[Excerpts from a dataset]
MNXR11142_i | H(+) + NADH(2-) + D-proline zwitterion ⇌ 5-aminopentanoate + NAD(+) | intracellular | 1.21.4.-, 1.21.4.1 | - | -
MNXR23948_i | H(+) + NADH(2-) + a crotonyl-[acp] ⇌ a butyryl-[acp] + NAD(+) | intracellular | 1.3.1.9 | MetaCyc_GHMF_3406_MONOMER | -
MNXR63792_i | H(+) + a butyryl-[acp] + malonyl-CoA ⇌ CoA + CO(2) + a 3-oxo-hexanoyl-[acp] | intracellular | 2.3.1.41 | MetaCyc_GHMF_2168_MONOMER | -
MNXR37880_i | CO(2) + a 3-oxo-hexanoyl-[acp] + holo-[acyl-carrier protein] ⇌ a butyryl-[acp] + a malonyl-[acp] | intracellular | 2.3.1.41 | MetaCyc_GHMF_2168_MONOMER | -
MNXR64018_i | a cis-delta19-C38:1-[acp] + a malonyl-[acp] ⇌ a cis-delta21-3-oxo-C40:1-[acp] + CO(2) + holo-[acyl-carrier protein] | intracellular | 2.3.1.41 | MetaCyc_GHMF_2168_MONOMER | -
RXN3O-1803 | a palmitoyl-[acp] + a malonyl-[acp] ⇌ a 3-oxo-stearoyl-[acp] + CO(2) + holo-[acyl-carrier protein] | intracellular | - | MetaCyc_GHMF_2168_MONOMER | -
MNXR63788_i | H(+) + a palmitoyl-[acp] + malonyl-CoA ⇌ a 3-oxo-stearoyl-[acp] + CoA + CO(2) | intracellular | 2.3.1.41 | MetaCyc_GHMF_2168_MONOMER | -
MNXR62453_i | CoA + oxidized ferredoxin + 5-chloro-4-hydroxy-2-oxopentanoate ⇌ 4-chloro-3-hydroxybutyryl-CoA + CO(2) + reduced ferredoxin | intracellular | 4.1.1.- | - | -
MNXR21671_i | 4-chloro-3-hydroxybutyryl-CoA ⇌ 4-chloro-crotonyl-CoA + H2O | intracellular | 4.2.1.- | MetaCyc_GHMF_6203_MONOMER | -
cyanuric acid amidohydrolase | CO(2) + biuret ⇌ cyanuric acid + H2O | intracellular | 3.5.2.15 | MetaCyc_GHMF_3224_MONOMER | -
MNXR11510_i | 2 H(+) + urea-1-carboxylate + ADP + phosphate ⇌ urea + CO(2) + H2O + ATP | intracellular | 6.3.4.6 | MetaCyc_GHMF_6221_MONOMER | -
3-methyl-2-oxobutanoate:NAD+ oxidoreductase (CoA-mehtylpropanoylating) | CoA + 3-methyl-2-oxobutanoate + NAD(+) ⇌ NADH(2-) + CO(2) + isobutyryl-CoA | intracellular | 1.2.1.25 | - | -
MNXR63289_i | H(+) + 2-acetyllactate + an oxidized electron acceptor ⇌ CO(2) + butane-2,3-dione + AH2 | intracellular | - | - | -
MNXR62255_i | 2 H(+) + ascorbate + an oxidized electron acceptor ⇌ AH2 + Ascorbate radical | intracellular | - | - | -
MNXR58209_i | H2O + an oxidized electron acceptor + (R)-nicotine ⇌ (R)-6-hydroxynicotinium + AH2 | intracellular | 1.5.99.4 | MetaCyc_GHMF_2594_MONOMER | -
MNXR56691_i | (S)-6-hydroxynicotinium(1+) + AH2 ⇌ (S)-nicotine + H2O + an oxidized electron acceptor | intracellular | 1.5.99.4 | MetaCyc_GHMF_5105_MONOMER | -
MNXR24636_i | H2O + an oxidized flavoprotein + 2'-hydroxynicotine ⇌ (S)-nicotine + a reduced flavoprotein + dioxygen | intracellular | 1.14.14.1 | MetaCyc_GHMF_5946_MONOMER | -
MNXR24689_i | (S)-nicotine + a reduced flavoprotein ⇌ nicotine-Δ1'5'-iminium ion + an oxidized flavoprotein | intracellular | 1.14.14.1 | MetaCyc_GHMF_5946_MONOMER | -
MNXR64122_i | 5'-hydroxycotinine + H2O + an oxidized flavoprotein ⇌ a reduced flavoprotein + dioxygen + (-)-cotinine | intracellular | 1.14.14.1 | MetaCyc_GHMF_5946_MONOMER | -
MNXR23496_i | H2O + an oxidized flavoprotein + 3,4-dihydroxybenzaldehyde ⇌ a reduced flavoprotein + dioxygen + 4-hydroxybenzaldehyde | intracellular | 1.14.14.1 | MetaCyc_GHMF_5946_MONOMER | -
MNXR23379_i | hydroxyacetone + H2O + an oxidized flavoprotein ⇌ a reduced flavoprotein + acetone + dioxygen | intracellular | 1.14.14.1 | MetaCyc_GHMF_5946_MONOMER | -
MNXR64127_i | N'-hydroxymethyl-norcotinine + H2O + an oxidized flavoprotein ⇌ a reduced flavoprotein + dioxygen + (-)-cotinine | intracellular | 1.14.14.1 | MetaCyc_GHMF_5946_MONOMER | -
MNXR21195_i | H2O + an oxidized flavoprotein + formaldehyde + N-acetylserotonin ⇌ melatonin + a reduced flavoprotein + dioxygen | intracellular | 1.14.14.1 | MetaCyc_GHMF_5946_MONOMER | -
MNXR64120_i | H2O + an oxidized flavoprotein + trans-3-hydroxycotinine ⇌ a reduced flavoprotein + dioxygen + (-)-cotinine | intracellular | 1.14.14.1 | MetaCyc_GHMF_5946_MONOMER | -
MNXR64130_i | hydroxybupropion + H2O + an oxidized flavoprotein ⇌ a reduced flavoprotein + dioxygen + bupropion | intracellular | 1.14.14.1 | MetaCyc_GHMF_5946_MONOMER | -
alkane,reduced-flavoprotein:oxygen oxidoreductase (RH-hydroxylating) | H2O + an oxidized flavoprotein + a primary alcohol ⇌ a reduced flavoprotein + A + dioxygen | intracellular | 1.14.14.1 | MetaCyc_GHMF_506_MONOMER or MetaCyc_GHMF_1496_MONOMER or MetaCyc_GHMF_1501_MONOMER or MetaCyc_GHMF_2593_MONOMER or MetaCyc_GHMF_2623_MONOMER or MetaCyc_GHMF_2726_MONOMER or MetaCyc_GHMF_3168_MONOMER or MetaCyc_GHMF_3301_MONOMER or MetaCyc_GHMF_4470_MONOMER or MetaCyc_GHMF_5958_MONOMER or MetaCyc_GHMF_6499_MONOMER or MetaCyc_GHMF_5946_MONOMER | -
MNXR62772_i | D-mannopyranose + H2O + an oxidized flavoprotein ⇌ a reduced flavoprotein + 1,5-anhydro-D-mannitol + dioxygen | intracellular | 1.14.14.1 | MetaCyc_GHMF_5946_MONOMER | -
1,5-anhydro-D-mannitol:NADP+ oxidoreductase | H(+) + 1,5-anhydro-D-fructose + NADPH ⇌ 1,5-anhydro-D-mannitol + NADP(+) | intracellular | 1.1.1.292 | - | -
trans-1,2-dihydrobenzene-1,2-diol:NADP+ oxidoreductase | (1R,2R)-cyclohexa-3,5-diene-1,2-diol + NADP(+) ⇌ H(+) + catechol + NADPH | intracellular | 1.3.1.20 | MetaCyc_GHMF_6266_MONOMER | -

To do — Each entry must be reproduced exactly, with nothing added or dropped.

Answer area —
MNXR11142_i | H(+) + NADH(2-) + D-proline zwitterion ⇌ 5-aminopentanoate + NAD(+) | intracellular | 1.21.4.-, 1.21.4.1 | - | -
MNXR23948_i | H(+) + NADH(2-) + a crotonyl-[acp] ⇌ a butyryl-[acp] + NAD(+) | intracellular | 1.3.1.9 | MetaCyc_GHMF_3406_MONOMER | -
MNXR63792_i | H(+) + a butyryl-[acp] + malonyl-CoA ⇌ CoA + CO(2) + a 3-oxo-hexanoyl-[acp] | intracellular | 2.3.1.41 | MetaCyc_GHMF_2168_MONOMER | -
MNXR37880_i | CO(2) + a 3-oxo-hexanoyl-[acp] + holo-[acyl-carrier protein] ⇌ a butyryl-[acp] + a malonyl-[acp] | intracellular | 2.3.1.41 | MetaCyc_GHMF_2168_MONOMER | -
MNXR64018_i | a cis-delta19-C38:1-[acp] + a malonyl-[acp] ⇌ a cis-delta21-3-oxo-C40:1-[acp] + CO(2) + holo-[acyl-carrier protein] | intracellular | 2.3.1.41 | MetaCyc_GHMF_2168_MONOMER | -
RXN3O-1803 | a palmitoyl-[acp] + a malonyl-[acp] ⇌ a 3-oxo-stearoyl-[acp] + CO(2) + holo-[acyl-carrier protein] | intracellular | - | MetaCyc_GHMF_2168_MONOMER | -
MNXR63788_i | H(+) + a palmitoyl-[acp] + malonyl-CoA ⇌ a 3-oxo-stearoyl-[acp] + CoA + CO(2) | intracellular | 2.3.1.41 | MetaCyc_GHMF_2168_MONOMER | -
MNXR62453_i | CoA + oxidized ferredoxin + 5-chloro-4-hydroxy-2-oxopentanoate ⇌ 4-chloro-3-hydroxybutyryl-CoA + CO(2) + reduced ferredoxin | intracellular | 4.1.1.- | - | -
MNXR21671_i | 4-chloro-3-hydroxybutyryl-CoA ⇌ 4-chloro-crotonyl-CoA + H2O | intracellular | 4.2.1.- | MetaCyc_GHMF_6203_MONOMER | -
cyanuric acid amidohydrolase | CO(2) + biuret ⇌ cyanuric acid + H2O | intracellular | 3.5.2.15 | MetaCyc_GHMF_3224_MONOMER | -
MNXR11510_i | 2 H(+) + urea-1-carboxylate + ADP + phosphate ⇌ urea + CO(2) + H2O + ATP | intracellular | 6.3.4.6 | MetaCyc_GHMF_6221_MONOMER | -
3-methyl-2-oxobutanoate:NAD+ oxidoreductase (CoA-mehtylpropanoylating) | CoA + 3-methyl-2-oxobutanoate + NAD(+) ⇌ NADH(2-) + CO(2) + isobutyryl-CoA | intracellular | 1.2.1.25 | - | -
MNXR63289_i | H(+) + 2-acetyllactate + an oxidized electron acceptor ⇌ CO(2) + butane-2,3-dione + AH2 | intracellular | - | - | -
MNXR62255_i | 2 H(+) + ascorbate + an oxidized electron acceptor ⇌ AH2 + Ascorbate radical | intracellular | - | - | -
MNXR58209_i | H2O + an oxidized electron acceptor + (R)-nicotine ⇌ (R)-6-hydroxynicotinium + AH2 | intracellular | 1.5.99.4 | MetaCyc_GHMF_2594_MONOMER | -
MNXR56691_i | (S)-6-hydroxynicotinium(1+) + AH2 ⇌ (S)-nicotine + H2O + an oxidized electron acceptor | intracellular | 1.5.99.4 | MetaCyc_GHMF_5105_MONOMER | -
MNXR24636_i | H2O + an oxidized flavoprotein + 2'-hydroxynicotine ⇌ (S)-nicotine + a reduced flavoprotein + dioxygen | intracellular | 1.14.14.1 | MetaCyc_GHMF_5946_MONOMER | -
MNXR24689_i | (S)-nicotine + a reduced flavoprotein ⇌ nicotine-Δ1'5'-iminium ion + an oxidized flavoprotein | intracellular | 1.14.14.1 | MetaCyc_GHMF_5946_MONOMER | -
MNXR64122_i | 5'-hydroxycotinine + H2O + an oxidized flavoprotein ⇌ a reduced flavoprotein + dioxygen + (-)-cotinine | intracellular | 1.14.14.1 | MetaCyc_GHMF_5946_MONOMER | -
MNXR23496_i | H2O + an oxidized flavoprotein + 3,4-dihydroxybenzaldehyde ⇌ a reduced flavoprotein + dioxygen + 4-hydroxybenzaldehyde | intracellular | 1.14.14.1 | MetaCyc_GHMF_5946_MONOMER | -
MNXR23379_i | hydroxyacetone + H2O + an oxidized flavoprotein ⇌ a reduced flavoprotein + acetone + dioxygen | intracellular | 1.14.14.1 | MetaCyc_GHMF_5946_MONOMER | -
MNXR64127_i | N'-hydroxymethyl-norcotinine + H2O + an oxidized flavoprotein ⇌ a reduced flavoprotein + dioxygen + (-)-cotinine | intracellular | 1.14.14.1 | MetaCyc_GHMF_5946_MONOMER | -
MNXR21195_i | H2O + an oxidized flavoprotein + formaldehyde + N-acetylserotonin ⇌ melatonin + a reduced flavoprotein + dioxygen | intracellular | 1.14.14.1 | MetaCyc_GHMF_5946_MONOMER | -
MNXR64120_i | H2O + an oxidized flavoprotein + trans-3-hydroxycotinine ⇌ a reduced flavoprotein + dioxygen + (-)-cotinine | intracellular | 1.14.14.1 | MetaCyc_GHMF_5946_MONOMER | -
MNXR64130_i | hydroxybupropion + H2O + an oxidized flavoprotein ⇌ a reduced flavoprotein + dioxygen + bupropion | intracellular | 1.14.14.1 | MetaCyc_GHMF_5946_MONOMER | -
alkane,reduced-flavoprotein:oxygen oxidoreductase (RH-hydroxylating) | H2O + an oxidized flavoprotein + a primary alcohol ⇌ a reduced flavoprotein + A + dioxygen | intracellular | 1.14.14.1 | MetaCyc_GHMF_506_MONOMER or MetaCyc_GHMF_1496_MONOMER or MetaCyc_GHMF_1501_MONOMER or MetaCyc_GHMF_2593_MONOMER or MetaCyc_GHMF_2623_MONOMER or MetaCyc_GHMF_2726_MONOMER or MetaCyc_GHMF_3168_MONOMER or MetaCyc_GHMF_3301_MONOMER or MetaCyc_GHMF_4470_MONOMER or MetaCyc_GHMF_5958_MONOMER or MetaCyc_GHMF_6499_MONOMER or MetaCyc_GHMF_5946_MONOMER | -
MNXR62772_i | D-mannopyranose + H2O + an oxidized flavoprotein ⇌ a reduced flavoprotein + 1,5-anhydro-D-mannitol + dioxygen | intracellular | 1.14.14.1 | MetaCyc_GHMF_5946_MONOMER | -
1,5-anhydro-D-mannitol:NADP+ oxidoreductase | H(+) + 1,5-anhydro-D-fructose + NADPH ⇌ 1,5-anhydro-D-mannitol + NADP(+) | intracellular | 1.1.1.292 | - | -
trans-1,2-dihydrobenzene-1,2-diol:NADP+ oxidoreductase | (1R,2R)-cyclohexa-3,5-diene-1,2-diol + NADP(+) ⇌ H(+) + catechol + NADPH | intracellular | 1.3.1.20 | MetaCyc_GHMF_6266_MONOMER | -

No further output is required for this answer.